## Required work:
Transcribe, without alteration, the line that includes "- H2O (WATER;" and each line after it until the records end, omitting all that precede it.

(Beginning of Available records)

Phosphonoacetaldehyde (cpd02024) in ModelSEED biochemistry

formula C2H4O4P, charge -1, mass 122.0; SMILES O=CCP(=O)([O-])O; InChIKey YEMKIGUKNDOZEG-UHFFFAOYSA-M

Synonyms: 2-Oxoethylphosphonate; 2-Phosphonoacetaldehyde; 2-phosphonoacetaldehyde; acetylphosphonate; hydrogen (2-oxoethyl)phosphonate; phosphonic acid, (2-oxoethyl)-; phosphonoacetaldehyde anion

KEGG C03167; MetaCyc CPD-551; ChEBI 58383; BiGG Pald

Formed in:
- H+ + 3-Phosphonopyruvate => CO2 + Phosphonoacetaldehyde (rxn02845, EC 4.1.1.82)
- Pyruvate + Ciliatine <=> L-Alanine + Phosphonoacetaldehyde (rxn02900, EC 2.6.1.37)
- Vitamin B12 + 2-Hydroxypropylphosphonate <=> 3 H+ + Phosphonoacetaldehyde + Methylcobalamin (rxn06884, EC 2.1.1.-)
- Aquacobalamin + 2-Hydroxypropylphosphonate => H2O + Phosphonoacetaldehyde + Methylcobalamin (rxn11649, EC 2.1.1.-)
- Rhizocticin B => Phosphonoacetaldehyde (rxn15838)
- Rhizocticin A => Phosphonoacetaldehyde (rxn15839)
- Rhizocticin C => Phosphonoacetaldehyde (rxn15840)
- Rhizocticin D => Phosphonoacetaldehyde (rxn15841)
- NAD + 2-Hydroxyethylphosphonate <=> NADH + H+ + Phosphonoacetaldehyde (rxn16322, EC 1.1.1.309)
Consumed in:
- H2O + Phosphonoacetaldehyde => Phosphate + H+ + Acetaldehyde (rxn00537, EC 3.11.1.1)
- Phosphonoacetaldehyde => Fosfonet (rxn02965)
- Phosphonoacetaldehyde => Hydroxymethylphosphonate (rxn03520)
- Phosphonoacetaldehyde + AH2 <=> 2-Hydroxyethylphosphonate + A (rxn06885)
- NADPH + H+ + Phosphonoacetaldehyde <=> NADP + 2-Hydroxyethylphosphonate (rxn15826)
- H2O + NAD + Phosphonoacetaldehyde => NADH + 2 H+ + Fosfonet (rxn22959, EC 1.2.1.-)
- H+ + Phosphonoacetaldehyde + Aminated-Amine-Donors <=> Ciliatine + Deaminated-Amine-Donors (rxn22969)
- Oxaloacetate + H+ + Phosphonoacetaldehyde <=> CO2 + 2-keto-4-hydroxy-5-phosphopentanoate (rxn41724, EC 4.1.3.-)
Pathway figure: Figure shows selected subnetwork of the differential network for Artery Coronary tissue in Atherosclerosis
Paper: Non parametric differential network analysis: a tool for unveiling specific molecular signatures. Pietro Hiram Guzzi, et al. BMC Bioinformatics. 2024;25(NA). PMC11575037, F14
Text mining of the figure suggests these Homo sapiens genes: NOS3, ADIPOQ, MPO, FABP5, PPARA, CETP, PPARG, MOK, LPL, DPP4

Caption: The figure shows selected subnetwork of the differential network for Artery Coronary tissue in Atherosclerosis. In detail, starting from the differential network, we highlighted the genes involved in the pathways resulted from enriched analysis in yellow, whereas the genes not involved in pathways are identified in grey. In particular, the genes involved in PPAR signaling pathway are reported in yellow
Pathway figure: ROS-Influenced Regulatory Cross-Talk With Wnt Signaling Pathway During Perinatal Development
Paper: ROS-Influenced Regulatory Cross-Talk With Wnt Signaling Pathway During Perinatal Development. Sharmistha Chatterjee, et al. Front Mol Biosci. 2022;9:889719. PMC9061994, F2
Text mining of the figure suggests these Homo sapiens genes: WNT1, WNT2, WNT2B, WNT3, WNT3A, WNT4, WNT6, WNT7A, WNT7B, WNT8A, WNT8B, WNT9A, WNT9B, WNT10A, WNT10B, WNT11, WNT16, WNT5A, WNT5B, HNF4A, DVL1, DVL1P1, DVL2, DVL3, GSK3B, AXIN1, AXIN2, RPSA, LRP1, PTPRA, MVP, CSNK1A1, KRT1, CSNK1A1L, APC, PROC

Caption: Schematic diagram of the ROS signalling cascade in operation via different modes and pathways.
MNXR150046: reaction in the MetaNetX namespace

Reaction: (2S)-liquiritigenin + a reduced flavin + O2 = (2S)-6,7,4'-trihydroxyflavanone + an oxidized flavin + H2O
Not balanced or not checked.
Compounds:
- (2S)-liquiritigenin (MNXM1370925; chebi:28777), C15H12O4, charge 0, SMILES O=C1C[C@@H](C2=CC=C(O)C=C2)OC2=C1C=CC(O)=C2
- a reduced flavin (MNXM728238; chebi:62787), C12H11N4O2*, charge 0, SMILES [*]N1C2=CC(C)=C(C)C=C2NC2=C1NC(=O)NC2=O
- O2 (MNXM735438; chebi:15379), O2, charge 0, SMILES O=O
- (2S)-6,7,4'-trihydroxyflavanone (MNXM5563; metacycM:CPD-6996), C15H12O5, charge 0, SMILES O=C1C[C@@H](C2=CC=C(O)C=C2)OC2=CC(O)=C(O)C=C12
- an oxidized flavin (MNXM729100; chebi:60531), C12H8N4O2*, charge -1, SMILES [*]N1C2=CC(C)=C(C)C=C2N=C2C(=O)[N-]C(=O)N=C21
- H2O (WATER; mnx:WATER), H2O, charge 0, SMILES [H]O[H]
EC numbers: 1.14.14

The same reaction in each source database:
- MetaCyc RXN-7654: (2S)-liquiritigenin + a reduced [NADPH-hemoprotein reductase] + dioxygen => (2S)-6,7,4'-trihydroxyflavanone + an oxidized [NADPH-hemoprotein reductase] + H2O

(End of Available records)

## Answer space:
- H2O (WATER; mnx:WATER), H2O, charge 0, SMILES [H]O[H]
EC numbers: 1.14.14

The same reaction in each source database:
- MetaCyc RXN-7654: (2S)-liquiritigenin + a reduced [NADPH-hemoprotein reductase] + dioxygen => (2S)-6,7,4'-trihydroxyflavanone + an oxidized [NADPH-hemoprotein reductase] + H2O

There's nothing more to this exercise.